[Records from a data collection]
------------------------
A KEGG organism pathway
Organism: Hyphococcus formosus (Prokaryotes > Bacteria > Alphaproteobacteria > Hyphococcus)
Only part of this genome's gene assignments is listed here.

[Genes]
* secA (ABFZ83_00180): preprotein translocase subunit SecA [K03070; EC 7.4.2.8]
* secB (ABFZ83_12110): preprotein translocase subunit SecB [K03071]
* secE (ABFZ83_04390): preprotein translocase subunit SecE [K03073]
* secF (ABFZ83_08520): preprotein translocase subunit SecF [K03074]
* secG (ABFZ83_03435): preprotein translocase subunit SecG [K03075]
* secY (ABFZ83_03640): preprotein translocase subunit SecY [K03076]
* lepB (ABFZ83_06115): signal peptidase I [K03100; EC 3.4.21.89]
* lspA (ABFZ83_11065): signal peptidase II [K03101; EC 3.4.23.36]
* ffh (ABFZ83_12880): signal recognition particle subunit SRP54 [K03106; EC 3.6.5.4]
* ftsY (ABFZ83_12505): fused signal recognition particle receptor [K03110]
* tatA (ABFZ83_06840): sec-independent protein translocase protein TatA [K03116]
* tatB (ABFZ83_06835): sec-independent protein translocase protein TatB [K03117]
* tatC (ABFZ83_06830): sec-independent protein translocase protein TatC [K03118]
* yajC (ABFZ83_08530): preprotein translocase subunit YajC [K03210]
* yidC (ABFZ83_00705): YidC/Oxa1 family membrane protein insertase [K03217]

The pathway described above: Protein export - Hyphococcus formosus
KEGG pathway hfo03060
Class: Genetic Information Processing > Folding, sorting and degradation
------------------------
AIM OF THE TASK ::
Return exactly the lines from the one containing "protein TatC [K03118]" to the last line of the data, and nothing more.

WRITTEN ANSWER ::
* tatC (ABFZ83_06830): sec-independent protein translocase protein TatC [K03118]
* yajC (ABFZ83_08530): preprotein translocase subunit YajC [K03210]
* yidC (ABFZ83_00705): YidC/Oxa1 family membrane protein insertase [K03217]

The pathway described above: Protein export - Hyphococcus formosus
KEGG pathway hfo03060
Class: Genetic Information Processing > Folding, sorting and degradation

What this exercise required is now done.